What About The Desi Food?

It's not all that complicated...

It's not all that complicated...

I’ve had several emails recently complaining that The FTB Blog focuses on firang food, and asking whether I eat or cook desi khaana at all. I will admit that I prefer the subtle flavors of Western cuisines over Indian; however, I cut my teeth cooking non-vegetarian curries in our tiny kitchen in Banashankari II Stage.

I dish out a mean mutton curry; a kori gassi that even my 71 year-old mother-in-law approves of; lace-thin neer dosas; and a couple of pretty decent, basic dals and vegetable side dishes (I don’t hide the fact that my vegetarian repertoire is somewhat limited).

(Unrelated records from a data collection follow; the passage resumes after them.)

Transport, extracellular in Enterococcus faecium TX0133A (part 1 of 2)
Subsystem of AGORA2 Enterococcus faecium TX0133A, a genome-scale metabolic model of Enterococcus faecium TX0133A, version 2.01. It holds 158 reactions and 196 genes.

- 1,2-Diacyl-sn-glycerol (dioctadecanoyl, n-C18:0) [extracellular space] -> 1,2-Diacyl-sn-glycerol (dioctadecanoyl, n-C18:0) [cytosol]. 1,2 diacylglycerol transport (extracellular to cytoplasm, n-C18:0), no gene assigned.
- 1,5-Diaminopentane [cytosol] -> 1,5-Diaminopentane [extracellular space]. 1,5-Diaminopentane (cadaverine) export, no gene assigned.
- 2-Oxobutanoate [extracellular space] + H+ [extracellular space] <-> 2-Oxobutanoate [cytosol] + H+ [cytosol]. 2-Oxobutanoate transport via proton symport, reversible, no gene assigned.
- Acetaldehyde [extracellular space] <-> Acetaldehyde [cytosol]. Acetaldehyde Reversible Transport, no gene assigned.
- N-acetyl-D-glucosamine [extracellular space] + H+ [extracellular space] -> N-acetyl-D-glucosamine [cytosol] + H+ [cytosol]. N-acetylglucosamine transport via proton symport irreversible, no gene assigned.
- N-acetyl-D-glucosamine [extracellular space] + Phosphoenolpyruvate [cytosol] -> N-acetyl-D-glucosamine 6-phosphate(2-) [cytosol] + Pyruvate [cytosol]. N-Acetyl-D-glucosamine transport via PEP:Pyr PTS (EC 2.7.1.69), encoded by (HMPREF9523_RS05155 or HMPREF9523_RS10070) and unknown gene and (HMPREF9523_RS05155 or HMPREF9523_RS10070) and HMPREF9523_RS02845.
- (R)-Acetoin [extracellular space] <-> (R)-Acetoin [cytosol]. R acetoin diffusion, no gene assigned.
- Acetate [extracellular space] <-> Acetate [cytosol]. acetate transporter, no gene assigned.
- Adenosine [extracellular space] + H+ [extracellular space] <-> Adenosine [cytosol] + H+ [cytosol]. Adenosine Transport Cnt3, no gene assigned.
- Adenosylcobalamin [extracellular space] + ATP [cytosol] + H2O [cytosol] -> Adenosylcobalamin [cytosol] + ADP [cytosol] + H+ [cytosol] + phosphate [cytosol]. Adenosylcobalamin transport via ABC system, encoded by 749521.3.484_58.peg.
- L-alanyl-L-aspartate [extracellular space] + ATP [cytosol] + H2O [cytosol] -> ADP [cytosol] + L-alanyl-L-aspartate [cytosol] + H+ [cytosol] + phosphate [cytosol]. L-alanyl-L-aspartate transport via ABC system, encoded by (HMPREF9523_RS00270 or HMPREF9523_RS01520) or (HMPREF9523_RS01530 or HMPREF9523_RS00280) or (HMPREF9523_RS00275 or HMPREF9523_RS01515) or (HMPREF9523_RS00295 or HMPREF9523_RS01535).
- L-alanyl-L-glutamine [extracellular space] + ATP [cytosol] + H2O [cytosol] -> ADP [cytosol] + L-alanyl-L-glutamine [cytosol] + H+ [cytosol] + phosphate [cytosol]. L-alanyl-L-glutamine transport via ABC system, encoded by (HMPREF9523_RS00270 or HMPREF9523_RS01520) or (HMPREF9523_RS01530 or HMPREF9523_RS00280) or (HMPREF9523_RS00275 or HMPREF9523_RS01515) or (HMPREF9523_RS01535 or HMPREF9523_RS00295).
- L-alanyl-L-glutamate [extracellular space] + ATP [cytosol] + H2O [cytosol] -> ADP [cytosol] + L-alanyl-L-glutamate [cytosol] + H+ [cytosol] + phosphate [cytosol]. L-alanyl-L-glutamate transport via ABC system, encoded by (HMPREF9523_RS00270 or HMPREF9523_RS01520) or (HMPREF9523_RS00280 or HMPREF9523_RS01530) or (HMPREF9523_RS00275 or HMPREF9523_RS01515) or (HMPREF9523_RS01535 or HMPREF9523_RS00295).
- L-alanylglycine [extracellular space] + ATP [cytosol] + H2O [cytosol] -> ADP [cytosol] + L-alanylglycine [cytosol] + H+ [cytosol] + phosphate [cytosol]. L-alanylglycine transport via ABC system, encoded by (HMPREF9523_RS00270 or HMPREF9523_RS01520) or (HMPREF9523_RS01530 or HMPREF9523_RS00280) or (HMPREF9523_RS01515 or HMPREF9523_RS00275) or (HMPREF9523_RS01535 or HMPREF9523_RS00295).
- L-alanyl-L-histidine [extracellular space] + ATP [cytosol] + H2O [cytosol] -> ADP [cytosol] + L-alanyl-L-histidine [cytosol] + H+ [cytosol] + phosphate [cytosol]. L-alanyl-L-histidine transport via ABC system, encoded by (HMPREF9523_RS00270 or HMPREF9523_RS01520) or (HMPREF9523_RS00280 or HMPREF9523_RS01530) or (HMPREF9523_RS01515 or HMPREF9523_RS00275) or (HMPREF9523_RS00295 or HMPREF9523_RS01535).
- L-alanyl-L-leucine [extracellular space] + ATP [cytosol] + H2O [cytosol] -> ADP [cytosol] + L-alanyl-L-leucine [cytosol] + H+ [cytosol] + phosphate [cytosol]. L-alanyl-L-leucine transport via ABC system, encoded by (HMPREF9523_RS00270 or HMPREF9523_RS01520) or (HMPREF9523_RS01530 or HMPREF9523_RS00280) or (HMPREF9523_RS01515 or HMPREF9523_RS00275) or (HMPREF9523_RS00295 or HMPREF9523_RS01535).
- L-alanine [extracellular space] <-> L-alanine [cytosol]. Transport of Alanine via Pat4, encoded by 749521.3.1056.peg or 749521.3.1465.peg or 749521.3.1980.peg.
- L-alanyl-L-threonine [extracellular space] + ATP [cytosol] + H2O [cytosol] -> ADP [cytosol] + L-alanyl-L-threonine [cytosol] + H+ [cytosol] + phosphate [cytosol]. L-alanyl-L-threonine transport via ABC system, encoded by (HMPREF9523_RS00270 or HMPREF9523_RS01520) or (HMPREF9523_RS00280 or HMPREF9523_RS01530) or (HMPREF9523_RS01515 or HMPREF9523_RS00275) or (HMPREF9523_RS00295 or HMPREF9523_RS01535).
- Arbutin [extracellular space] + Phosphoenolpyruvate [cytosol] -> Arbutin 6-phosphate [cytosol] + Pyruvate [cytosol]. arbutin transport via PEP:Pyr PTS, encoded by (HMPREF9523_RS12050 or HMPREF9523_RS04000 or HMPREF9523_RS11470) and (HMPREF9523_RS11470 or HMPREF9523_RS04000 or HMPREF9523_RS12050) and HMPREF9523_RS02845 and (HMPREF9523_RS11470 or HMPREF9523_RS04000 or HMPREF9523_RS12050) and unknown gene.
- L-arabinose [extracellular space] + ATP [cytosol] + H2O [cytosol] -> ADP [cytosol] + L-arabinose [cytosol] + H+ [cytosol] + phosphate [cytosol]. L-arabinose transport via ABC system (EC 3.6.3.17), encoded by (HMPREF9523_RS10295 and HMPREF9523_RS10305 and HMPREF9523_RS10300) or HMPREF9523_RS00220 or HMPREF9523_RS10920 or HMPREF9523_RS10915 or HMPREF9523_RS10910.
- L-arabinose [extracellular space] + H+ [extracellular space] <-> L-arabinose [cytosol] + H+ [cytosol]. L-arabinose transport via proton symport, encoded by HMPREF9523_RS08875.
- L-arginine [extracellular space] + H+ [extracellular space] -> L-arginine [cytosol] + H+ [cytosol]. L arginine transport in via proton symport, no gene assigned.
- L-arginine [extracellular space] + Ornithine [cytosol] <-> L-arginine [cytosol] + Ornithine [extracellular space]. Y+Lat2 Utilized Transport, encoded by 749521.3.1042.peg or 749521.3.1044.peg or 749521.3.788.peg.
- Arsenobetaine [extracellular space] + ATP [cytosol] + H2O [cytosol] -> ADP [cytosol] + Arsenobetaine [cytosol] + H+ [cytosol] + phosphate [cytosol]. arsenobetaine transport in via ABC system, encoded by HMPREF9523_RS13670 and HMPREF9523_RS13675 and HMPREF9523_RS13670.
- ATP [cytosol] + Biotin [extracellular space] + H2O [cytosol] -> ADP [cytosol] + Biotin [cytosol] + H+ [cytosol] + phosphate [cytosol]. Biotin transport via ABC system, encoded by 749521.3.1444_16.peg.
- calcium(2+) [extracellular space] + H+ [cytosol] -> calcium(2+) [cytosol] + H+ [extracellular space]. Calcium transport via proton antiport, irreversible, no gene assigned.
- ATP [cytosol] + Cadmium [cytosol] + H2O [cytosol] -> ADP [cytosol] + Cadmium [extracellular space] + H+ [cytosol] + phosphate [cytosol]. cadmium transport out via ABC system (EC 3.6.3.3, 3.6.3.46), encoded by HMPREF9523_RS02985 or HMPREF9523_RS06685 or HMPREF9523_RS07685 or HMPREF9523_RS05610 or HMPREF9523_RS06680.
- Cadmium [cytosol] + H+ [extracellular space] + potassium [extracellular space] <-> Cadmium [extracellular space] + H+ [cytosol] + potassium [cytosol]. cadmium transport out via antiport, reversible, encoded by HMPREF9523_RS12985.
- potassium [extracellular space] <-> potassium [cytosol]. potassium transport via uniport reversible (facilitated diffusion), no gene assigned.
- H+ [extracellular space] + potassium [cytosol] -> H+ [cytosol] + potassium [extracellular space]. potassium proton antiporter irreversible, encoded by (HMPREF9523_RS06945 or HMPREF9523_RS02735) or HMPREF9523_RS13005.
- H+ [extracellular space] + potassium [extracellular space] + Zinc [cytosol] <-> H+ [cytosol] + potassium [cytosol] + Zinc [extracellular space]. Zinc transport out via antiport, encoded by HMPREF9523_RS12985.
- ATP [cytosol] + H2O [cytosol] + Zinc [extracellular space] -> ADP [cytosol] + H+ [cytosol] + phosphate [cytosol] + Zinc [cytosol]. zinc transport via ABC system (EC 3.6.3.5), encoded by HMPREF9523_RS07605 and HMPREF9523_RS07615 and HMPREF9523_RS07610.
- cellobiose [extracellular space] + Phosphoenolpyruvate [cytosol] -> 6-Phospho-beta-D-glucosyl-(1,4)-D-glucose [cytosol] + Pyruvate [cytosol]. cellobiose transport via PEPPyr PTS, encoded by ((HMPREF9523_RS09660 or HMPREF9523_RS13880 or HMPREF9523_RS10260) and (HMPREF9523_RS00770 or HMPREF9523_RS13875 or HMPREF9523_RS09645 or HMPREF9523_RS09665 or HMPREF9523_RS05170 or HMPREF9523_RS09670 or HMPREF9523_RS10270 or HMPREF9523_RS04885)) or (HMPREF9523_RS13885 or HMPREF9523_RS10250 or HMPREF9523_RS09655 or HMPREF9523_RS12230).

Since The FTB Blog is not really a recipe-based blog (plenty of those out there; try this or this), I’m going to try and stick to a) reviewing restaurants that serve Indian food; b) exploring ingredients (mostly spices) used in Indian cuisine; and c) tossing in the odd “how-to” whenever I feel like it. If there’s anything else you’d like to see, just say the word.

My Basic Basics

To begin with, here are the absolute bare-bones basics I cannot do without in my kitchen for everyday Indian cooking:

From The Market

  • Onions
  • Tomatoes
  • Garlic
  • Ginger
  • Lemons
  • Meat of some kind
  • Whatever vegetable(s) that you like


  • Chilli powder
  • Coriander powder
  • Turmeric powder
  • Garam masala powder
  • Cumin powder
  • Whole cumin
  • Mustard seeds


  • Vegetable oil
  • Rice (or wheat flour, if you prefer rotis)
  • Dal (lentils) of some kind
  • Yoghurt

You don’t need anything else. Really. I know the purists will be apoplectic at this, but I’ll say it anyway: poppy seeds, cardamom, cinnamon, clove, bay leaf, coconut, and any other spice or herb you can think of are great if you have them – but their absence won’t cripple you. Using the above ingredients alone, you can create meal after meal after meal (rice, veggies, meat, and a salad/raita), and each meal will be different, depending on how you vary proportions, omit ingredients, or employ different cooking techniques.

A special note to my American and British readers: there is no such thing as “curry powder”. Honest. Meena has a great little homily on how not to cook Indian food on her excellent blog Hooked on Heat.

And here’s a magical masala that morphs itself into myriad different forms as you vary the quantities and add different finishing touches to it.

“Bachelor” Masala (named after the many bachelors who have survived on it in times of dire need)

  • Magic masala

    Magic masala

    Four tbs vegetable oil

  • One medium onion, diced very fine
  • One tbs ginger-garlic paste (pre-packaged if you’re lazy, fresh-ground if you’re not)
  • 1/2 tsp garam masala powder
  • One tbs chilli powder
  • Two tbs coriander powder
  • 1/2 tsp cumin powder
  • 1/4 tsp turmeric powder
  • Two large tomatoes, skinned, deseeded, and diced (if you’re lazy, don’t bother skinning or deseeding. If you’re very lazy, use 4 tbs purée instead).
  1. Heat oil until it shimmers. Lower heat, add onions. Fry until golden brown, stirring every few seconds. This takes time, and is crucial to how your end product will taste, so resist the temptation to raise the flame, and be sure to keep stirring.
  2. As the onions begin to brown, add the ginger-garlic paste. Fry for 30 seconds or so, then add all the powders. Stir, adding small quantities of water and stirring constantly to prevent burning.
  3. In a short while, you’ll notice the oil beginning to separate from the masala. At this point, add the tomatoes (or purée), plus a tablespoon or so of water, and stir until the oil separates itself again. Switch off heat.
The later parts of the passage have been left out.